*** Opening Data in this exercise ***
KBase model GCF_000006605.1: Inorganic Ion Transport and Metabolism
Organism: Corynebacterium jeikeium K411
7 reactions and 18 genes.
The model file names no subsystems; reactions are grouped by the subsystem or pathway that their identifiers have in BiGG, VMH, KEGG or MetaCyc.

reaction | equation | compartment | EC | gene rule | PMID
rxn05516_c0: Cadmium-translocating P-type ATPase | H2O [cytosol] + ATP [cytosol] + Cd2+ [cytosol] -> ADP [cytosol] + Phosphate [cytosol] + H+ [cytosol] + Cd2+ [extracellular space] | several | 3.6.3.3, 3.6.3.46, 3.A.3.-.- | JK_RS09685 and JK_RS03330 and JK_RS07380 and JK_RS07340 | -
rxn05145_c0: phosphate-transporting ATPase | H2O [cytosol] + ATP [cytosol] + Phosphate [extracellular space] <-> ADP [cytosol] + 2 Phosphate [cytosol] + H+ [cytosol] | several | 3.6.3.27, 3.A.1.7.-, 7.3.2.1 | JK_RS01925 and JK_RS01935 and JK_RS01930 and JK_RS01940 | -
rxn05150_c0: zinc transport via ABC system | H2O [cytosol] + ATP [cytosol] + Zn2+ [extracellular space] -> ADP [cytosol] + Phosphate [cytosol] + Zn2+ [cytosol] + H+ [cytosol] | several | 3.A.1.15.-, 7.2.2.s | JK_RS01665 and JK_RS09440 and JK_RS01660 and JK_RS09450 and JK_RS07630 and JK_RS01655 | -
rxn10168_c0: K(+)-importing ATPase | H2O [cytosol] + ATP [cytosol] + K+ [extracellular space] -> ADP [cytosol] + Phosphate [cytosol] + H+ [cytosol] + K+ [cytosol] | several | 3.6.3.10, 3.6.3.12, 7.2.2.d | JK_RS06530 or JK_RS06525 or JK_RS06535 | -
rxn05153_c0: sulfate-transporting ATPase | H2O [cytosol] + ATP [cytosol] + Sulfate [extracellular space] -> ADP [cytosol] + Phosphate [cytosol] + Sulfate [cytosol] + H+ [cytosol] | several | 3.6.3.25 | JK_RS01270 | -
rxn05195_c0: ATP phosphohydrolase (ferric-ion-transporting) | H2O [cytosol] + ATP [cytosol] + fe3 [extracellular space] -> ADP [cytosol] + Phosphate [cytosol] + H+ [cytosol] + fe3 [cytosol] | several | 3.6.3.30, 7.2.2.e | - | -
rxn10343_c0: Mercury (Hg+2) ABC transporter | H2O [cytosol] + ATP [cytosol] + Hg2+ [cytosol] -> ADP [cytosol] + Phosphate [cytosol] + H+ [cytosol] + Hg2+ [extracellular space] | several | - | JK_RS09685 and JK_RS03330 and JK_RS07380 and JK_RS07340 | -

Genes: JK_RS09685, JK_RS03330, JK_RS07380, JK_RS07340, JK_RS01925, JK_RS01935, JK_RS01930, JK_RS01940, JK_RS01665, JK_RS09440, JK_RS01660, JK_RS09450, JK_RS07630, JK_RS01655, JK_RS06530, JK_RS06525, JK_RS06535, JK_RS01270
*** Closing Data in this exercise ***
Exercise instructions » Set down all of the entries again, keeping every line exactly as it is.

Reply »
KBase model GCF_000006605.1: Inorganic Ion Transport and Metabolism
Organism: Corynebacterium jeikeium K411
7 reactions and 18 genes.
The model file names no subsystems; reactions are grouped by the subsystem or pathway that their identifiers have in BiGG, VMH, KEGG or MetaCyc.

reaction | equation | compartment | EC | gene rule | PMID
rxn05516_c0: Cadmium-translocating P-type ATPase | H2O [cytosol] + ATP [cytosol] + Cd2+ [cytosol] -> ADP [cytosol] + Phosphate [cytosol] + H+ [cytosol] + Cd2+ [extracellular space] | several | 3.6.3.3, 3.6.3.46, 3.A.3.-.- | JK_RS09685 and JK_RS03330 and JK_RS07380 and JK_RS07340 | -
rxn05145_c0: phosphate-transporting ATPase | H2O [cytosol] + ATP [cytosol] + Phosphate [extracellular space] <-> ADP [cytosol] + 2 Phosphate [cytosol] + H+ [cytosol] | several | 3.6.3.27, 3.A.1.7.-, 7.3.2.1 | JK_RS01925 and JK_RS01935 and JK_RS01930 and JK_RS01940 | -
rxn05150_c0: zinc transport via ABC system | H2O [cytosol] + ATP [cytosol] + Zn2+ [extracellular space] -> ADP [cytosol] + Phosphate [cytosol] + Zn2+ [cytosol] + H+ [cytosol] | several | 3.A.1.15.-, 7.2.2.s | JK_RS01665 and JK_RS09440 and JK_RS01660 and JK_RS09450 and JK_RS07630 and JK_RS01655 | -
rxn10168_c0: K(+)-importing ATPase | H2O [cytosol] + ATP [cytosol] + K+ [extracellular space] -> ADP [cytosol] + Phosphate [cytosol] + H+ [cytosol] + K+ [cytosol] | several | 3.6.3.10, 3.6.3.12, 7.2.2.d | JK_RS06530 or JK_RS06525 or JK_RS06535 | -
rxn05153_c0: sulfate-transporting ATPase | H2O [cytosol] + ATP [cytosol] + Sulfate [extracellular space] -> ADP [cytosol] + Phosphate [cytosol] + Sulfate [cytosol] + H+ [cytosol] | several | 3.6.3.25 | JK_RS01270 | -
rxn05195_c0: ATP phosphohydrolase (ferric-ion-transporting) | H2O [cytosol] + ATP [cytosol] + fe3 [extracellular space] -> ADP [cytosol] + Phosphate [cytosol] + H+ [cytosol] + fe3 [cytosol] | several | 3.6.3.30, 7.2.2.e | - | -
rxn10343_c0: Mercury (Hg+2) ABC transporter | H2O [cytosol] + ATP [cytosol] + Hg2+ [cytosol] -> ADP [cytosol] + Phosphate [cytosol] + H+ [cytosol] + Hg2+ [extracellular space] | several | - | JK_RS09685 and JK_RS03330 and JK_RS07380 and JK_RS07340 | -

Genes: JK_RS09685, JK_RS03330, JK_RS07380, JK_RS07340, JK_RS01925, JK_RS01935, JK_RS01930, JK_RS01940, JK_RS01665, JK_RS09440, JK_RS01660, JK_RS09450, JK_RS07630, JK_RS01655, JK_RS06530, JK_RS06525, JK_RS06535, JK_RS01270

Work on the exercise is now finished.